(PROVIDED INFORMATION begins)

A KEGG organism pathway
Organism: Capricornis sumatraensis (Sumatran serow) (Eukaryotes > Animals > Mammals > Artiodactyla)

Interactions and regulation (reference wiring, genes placed by orthology)
Key: -> activation, -| inhibition, => induced expression, =| repressed expression, --- binding, -+- dissociation, ..> indirect effect, -/- lost interaction, ... state change.
Calcium cation -> CASR
CASR -> GNAI3/GNAI1/GNAI2; GNAQ/GNA11
GNAI3/GNAI1/GNAI2 -| ADCY1 group (ADCY1, ADCY2, ADCY3, ADCY4, ADCY5, ADCY6, ADCY7, ADCY8, ADCY9)
ADCY1 group -> 3',5'-Cyclic AMP
GNAQ/GNA11 -> PLCB2 group (PLCB2, PLCB3, PLCB1, PLCB4)
PLCB2 group -> D-myo-Inositol 1,4,5-trisphosphate
D-myo-Inositol 1,4,5-trisphosphate -> ITPR1/ITPR2/ITPR3
GCM1/GCM2 => PTH
SP1 => PTH
FGF23 -> FGFR1
FGFR1 --- KL
Calcitriol -> VDR
VDR =| PTH
MAPK3/MAPK1 -> EGR1
EGR1 =| PTH
the complex of FGFR1 + KL -> MAPK3/MAPK1 (indirect effect)
MAPK3/MAPK1 -> SGK1 (phosphorylation)
MAPK3/MAPK1 -| CYP27B1 (indirect effect)
MAPK3/MAPK1 -> CYP24A1 (indirect effect)
SGK1 -> WNK3 group (WNK3, WNK1, WNK2, WNK4); NHERF1 (phosphorylation)
WNK3 group -> STK39/OXSR1 (phosphorylation)
STK39/OXSR1 -> SLC12A3 (phosphorylation)
Calcium cation -> PRKCA/PRKCB/PRKCG
PRKCA/PRKCB/PRKCG -> NHERF1 (phosphorylation)
PTH -> PTH1R
PTH1R -> ARRB2/ARRB1; GNAQ/GNA11; GNAS/138091473 [GNAS]; GNA12/GNA13; GNAI3/GNAI1/GNAI2
PLCB2 group -> Diacylglycerol
Diacylglycerol -> PRKCA/PRKCB/PRKCG
GNA12/GNA13 -> ARHGEF1/ARHGEF11
ARHGEF1/ARHGEF11 -> RHOA
RHOA -> PLD2/PLD1
GNAS/138091473 [GNAS] -> ADCY1 group
3',5'-Cyclic AMP -> PRKACB/PRKACA
PRKACB/PRKACA -> CYP27B1 (indirect effect)
PRKACB/PRKACA -| CYP24A1; MEF2A/MEF2C (indirect effect)
PRKACB/PRKACA -> NHERF1; NACA; CREB1 group (CREB1, ATF2, CREB3L4, CREB3L2, CREB3, CREB3L3, CREB3L1, ATF4, CREB5, ATF6B); RUNX2 (phosphorylation)
PRKACB/PRKACA => NR4A2 (indirect effect)
NR4A2 => FGF23
MEF2A/MEF2C => SOST
RUNX2 => MMP13
CREB1 group => TNFSF11; BCL2; CDKN1A; FOS
ARRB2/ARRB1 -> ARAF/BRAF/RAF1
ARAF/BRAF/RAF1 -> MAP2K1 (phosphorylation)
MAP2K1 -> MAPK3/MAPK1 (phosphorylation)
GNAI3/GNAI1/GNAI2 -> MMP14 group (MMP14, MMP15, MMP16, MMP17, MMP24, MMP25)
MMP14 group -> HBEGF
HBEGF -> EGFR
EGFR -> MAPK3/MAPK1 (indirect effect)
the complex of NACA + JUND => BGLAP; LRP6/LRP5
FOS --- RUNX2

Genes
PLD2 (138083358): phospholipase D1/2 [K01115; EC 3.1.4.4]
PLD1 (138096322): phospholipase D1/2 [K01115; EC 3.1.4.4]
BCL2 (138097671): apoptosis regulator Bcl-2 [K02161]
PRKCA (138084383): classical protein kinase C alpha type [K02677; EC 2.7.11.13]
LRP6 (138077770): low density lipoprotein receptor-related protein 5/6 [K03068]
LRP5 (138084136): low density lipoprotein receptor-related protein 5/6 [K03068]
NACA (138077996): nascent polypeptide-associated complex subunit alpha [K03626]
PRKACB (138071678): protein kinase A [K04345; EC 2.7.11.11]
PRKACA (138085928): protein kinase A [K04345; EC 2.7.11.11]
GNA12 (138077223): guanine nucleotide-binding protein subunit alpha-12 [K04346]
EGFR (138087135): epidermal growth factor receptor [K04361; EC 2.7.10.1]
FGFR1 (138079229): fibroblast growth factor receptor 1 [K04362; EC 2.7.10.1]
BRAF (138080429): B-Raf proto-oncogene serine/threonine-protein kinase [K04365; EC 2.7.11.1]
RAF1 (138087579): RAF proto-oncogene serine/threonine-protein kinase [K04366; EC 2.7.11.1]
MAP2K1 (138071502): mitogen-activated protein kinase kinase 1 [K04368; EC 2.7.12.2]
MAPK3 (138075362): mitogen-activated protein kinase 1/3 [K04371; EC 2.7.11.24]
MAPK1 (138093481): mitogen-activated protein kinase 1/3 [K04371; EC 2.7.11.24]
ATF4 (138078201): cyclic AMP-dependent transcription factor ATF-4 [K04374]
FOS (138072770): proto-oncogene protein c-fos [K04379]
ARRB2 (138084303): beta-arrestin [K04439]
ARRB1 (138093223): beta-arrestin [K04439]
JUND (138085787): transcription factor jun-D [K04449]
ATF2 (138077037): cyclic AMP-dependent transcription factor ATF-2 [K04450]
MEF2C (138086046): MADS-box transcription enhancer factor 2C [K04454]
RHOA (138086902): Ras homolog gene family, member A [K04513]
PTH1R (138086999): parathyroid hormone receptor 1 [K04585]
CASR (138090926): calcium-sensing receptor [K04612]
GNAI3 (138073185): guanine nucleotide-binding protein G(i) subunit alpha [K04630]
GNAI1 (138080483): guanine nucleotide-binding protein G(i) subunit alpha [K04630]
GNAI2 (138087294): guanine nucleotide-binding protein G(i) subunit alpha [K04630]
GNAS (138091471): guanine nucleotide-binding protein G(s) subunit alpha [K04632]
138091473: guanine nucleotide-binding protein G(s) subunit alpha [K04632]
GNAQ (138080830): guanine nucleotide-binding protein G(q) subunit alpha [K04634]
GNA11 (138086072): guanine nucleotide-binding protein subunit alpha-11 [K04635]
GNA13 (138083892): guanine nucleotide-binding protein subunit alpha-13 [K04639]
SP1 (138078356): transcription factor Sp1 [K04684]
ITPR1 (138086972): inositol 1,4,5-triphosphate receptor type 1 [K04958]
ITPR2 (138077868): inositol 1,4,5-triphosphate receptor type 2 [K04959]
ITPR3 (138069408): inositol 1,4,5-triphosphate receptor type 3 [K04960]
PTH (138093279): parathyroid hormone [K05261]
TNFSF11 (138089317): tumor necrosis factor ligand superfamily member 11 [K05473]
PLCB2 (138074402): phosphatidylinositol phospholipase C, beta [K05858; EC 3.1.4.11]
PLCB3 (138082666): phosphatidylinositol phospholipase C, beta [K05858; EC 3.1.4.11]
PLCB1 (138091567): phosphatidylinositol phospholipase C, beta [K05858; EC 3.1.4.11]
PLCB4 (138091774): phosphatidylinositol phospholipase C, beta [K05858; EC 3.1.4.11]
CREB1 (138076473): cyclic AMP-responsive element-binding protein 1 [K05870]
CDKN1A (138098057): cyclin-dependent kinase inhibitor 1A [K06625]
CYP24A1 (138091741): vitamin D3 24-hydroxylase [K07436; EC 1.14.15.16]
CYP27B1 (138079116): calcidiol 1-monooxygenase (25-hydroxyvitamin D3 1alpha-hydroxylase) [K07438; EC 1.14.15.18]
MMP14 (138074128): matrix metalloproteinase-14 (membrane-inserted) [K07763; EC 3.4.24.80]
MMP13 (138092510): matrix metalloproteinase-13 (collagenase 3) [K07994; EC 3.4.24.-]
MMP15 (138097225): matrix metalloproteinase-15 (membrane-inserted) [K07995; EC 3.4.24.-]
MMP16 (138088451): matrix metalloproteinase-16 (membrane-inserted) [K07996; EC 3.4.24.-]
MMP17 (138093547): matrix metalloproteinase-17 (membrane-inserted) [K07997; EC 3.4.24.-]
MMP24 (138091514): matrix metalloproteinase-24 (membrane-inserted) [K08002; EC 3.4.24.-]
MMP25 (138076556): matrix metalloproteinase-25 (membrane-inserted) [K08003; EC 3.4.24.-]
ADCY1 (138080288): adenylate cyclase 1 [K08041; EC 4.6.1.1]
ADCY2 (138094475): adenylate cyclase 2 [K08042; EC 4.6.1.1]
ADCY3 (138072909): adenylate cyclase 3 [K08043; EC 4.6.1.1]
ADCY4 (138072361): adenylate cyclase 4 [K08044; EC 4.6.1.1]
ADCY5 (138086099): adenylate cyclase 5 [K08045; EC 4.6.1.1]
ADCY6 (138079008): adenylate cyclase 6 [K08046; EC 4.6.1.1]
ADCY7 (138096291): adenylate cyclase 7 [K08047; EC 4.6.1.1]
ADCY8 (138088430): adenylate cyclase 8 [K08048; EC 4.6.1.1]
ADCY9 (138076827): adenylate cyclase 9 [K08049; EC 4.6.1.1]
HBEGF (138085909): heparin-binding EGF-like growth factor [K08523]
RXRA (138092327): retinoid X receptor alpha [K08524]
RXRB (138098017): retinoid X receptor beta [K08525]
RXRG (138073248): retinoid X receptor gamma [K08526]
VDR (138078999): vitamin D3 receptor [K08539]
NR4A2 (138077152): nuclear receptor subfamily 4 group A member 2 [K08558]
STK39 (138076073): serine/threonine-protein kinase OSR1/STK39 [K08835; EC 2.7.11.1]
OXSR1 (138087042): serine/threonine-protein kinase OSR1/STK39 [K08835; EC 2.7.11.1]
ARAF (138070918): A-Raf proto-oncogene serine/threonine-protein kinase [K08845; EC 2.7.11.1]
WNK3 (138071396): WNK lysine deficient protein kinase [K08867; EC 2.7.11.1]
WNK1 (138079131): WNK lysine deficient protein kinase [K08867; EC 2.7.11.1]
WNK2 (138081233): WNK lysine deficient protein kinase [K08867; EC 2.7.11.1]
WNK4 (138083859): WNK lysine deficient protein kinase [K08867; EC 2.7.11.1]
CREB5 (138079945): cyclic AMP-responsive element-binding protein 5 [K09047]
CREB3L4 (138074071): cyclic AMP-responsive element-binding protein 3 [K09048]
CREB3L2 (138080153): cyclic AMP-responsive element-binding protein 3 [K09048]
CREB3 (138081377): cyclic AMP-responsive element-binding protein 3 [K09048]
CREB3L3 (138085766): cyclic AMP-responsive element-binding protein 3 [K09048]
CREB3L1 (138092475): cyclic AMP-responsive element-binding protein 3 [K09048]
ATF6B (138069706): cyclic AMP-dependent transcription factor ATF-6 beta [K09049]
EGR1 (138085447): early growth response protein 1 [K09203]
MEF2A (138095100): MADS-box transcription enhancer factor 2A [K09260]
RUNX2 (138069353): runt-related transcription factor 2 [K09278]
ARHGEF1 (138097009): Rho guanine nucleotide exchange factor 1 [K12330]
ARHGEF11 (138074528): Rho guanine nucleotide exchange factor 11 [K12331]
PDE4B (138073236): cAMP-specific phosphodiesterase 4 [K13293; EC 3.1.4.53]
PDE4A (138086022): cAMP-specific phosphodiesterase 4 [K13293; EC 3.1.4.53]
PDE4C (138086643): cAMP-specific phosphodiesterase 4 [K13293; EC 3.1.4.53]
PDE4D (138094502): cAMP-specific phosphodiesterase 4 [K13293; EC 3.1.4.53]
SGK1 (138089918): serum/glucocorticoid-regulated kinase 1 [K13302; EC 2.7.11.1]
NHERF1 (138083045): sodium/hydrogen exchange regulatory cofactor NHE-RF1 [K13365]
SLC12A3 (138095783): solute carrier family 12 (sodium/chloride transporter), member 3 [K14426]
KL (138088940): klotho [K14756; EC 3.2.1.31]
SOST (138084650): sclerostin [K16834]
PRKCB (138077147): classical protein kinase C beta type [K19662; EC 2.7.11.13]
PRKCG (138095850): classical protein kinase C gamma type [K19663; EC 2.7.11.13]
GCM1 (138069751): chorion-specific transcription factor GCM [K21598]
GCM2 (138069815): chorion-specific transcription factor GCM [K21598]
FGF23 (138079260): fibroblast growth factor 23 [K22428]
BGLAP (138073251): osteocalcin [K22609]

This pathway is Parathyroid hormone synthesis, secretion and action - Capricornis sumatraensis (Sumatran serow).
KEGG pathway csum04928
Class: Organismal Systems > Endocrine system

Parathyroid hormone (PTH) is a key regulator of calcium and phosphorus homeostasis. The principal regulators of PTH secretion are extracellular ionized calcium (Ca2+) and 1,25-dihydroxyvitamin D (1,25(OH)2D3). Under conditions of dietary Ca restriction, a decrement in serum Ca concentration induces release of PTH from the parathyroid gland. PTH acts on bone and kidney to stimulate bone turnover, increase the circulating levels of 1,25(OH)2D3 and calcium and inhibit the reabsorption of phosphate from the glomerular filtrate. This hormone exerts its actions via binding to the PTH/PTH-related peptide receptor (PTH1R). PTH1R primarily activates two sub-types of heterotrimeric Gproteins: Gs and Gq , which in turn regulate the activity of adenylyl cyclases and phospholipase C (PLC) that control the flow of cAMP/PKA and IP/PKC signaling cascades, respectively.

(PROVIDED INFORMATION ends)

● **EXERCISE REQUIREMENTS**
Write out exactly the lines from the start of the material through the line with "Calcium cation -> PRKCA/PRKCB/PRKCG". No other output is expected.

● **SOLUTION FOR THIS PROBLEM**
A KEGG organism pathway
Organism: Capricornis sumatraensis (Sumatran serow) (Eukaryotes > Animals > Mammals > Artiodactyla)

Interactions and regulation (reference wiring, genes placed by orthology)
Key: -> activation, -| inhibition, => induced expression, =| repressed expression, --- binding, -+- dissociation, ..> indirect effect, -/- lost interaction, ... state change.
Calcium cation -> CASR
CASR -> GNAI3/GNAI1/GNAI2; GNAQ/GNA11
GNAI3/GNAI1/GNAI2 -| ADCY1 group (ADCY1, ADCY2, ADCY3, ADCY4, ADCY5, ADCY6, ADCY7, ADCY8, ADCY9)
ADCY1 group -> 3',5'-Cyclic AMP
GNAQ/GNA11 -> PLCB2 group (PLCB2, PLCB3, PLCB1, PLCB4)
PLCB2 group -> D-myo-Inositol 1,4,5-trisphosphate
D-myo-Inositol 1,4,5-trisphosphate -> ITPR1/ITPR2/ITPR3
GCM1/GCM2 => PTH
SP1 => PTH
FGF23 -> FGFR1
FGFR1 --- KL
Calcitriol -> VDR
VDR =| PTH
MAPK3/MAPK1 -> EGR1
EGR1 =| PTH
the complex of FGFR1 + KL -> MAPK3/MAPK1 (indirect effect)
MAPK3/MAPK1 -> SGK1 (phosphorylation)
MAPK3/MAPK1 -| CYP27B1 (indirect effect)
MAPK3/MAPK1 -> CYP24A1 (indirect effect)
SGK1 -> WNK3 group (WNK3, WNK1, WNK2, WNK4); NHERF1 (phosphorylation)
WNK3 group -> STK39/OXSR1 (phosphorylation)
STK39/OXSR1 -> SLC12A3 (phosphorylation)
Calcium cation -> PRKCA/PRKCB/PRKCG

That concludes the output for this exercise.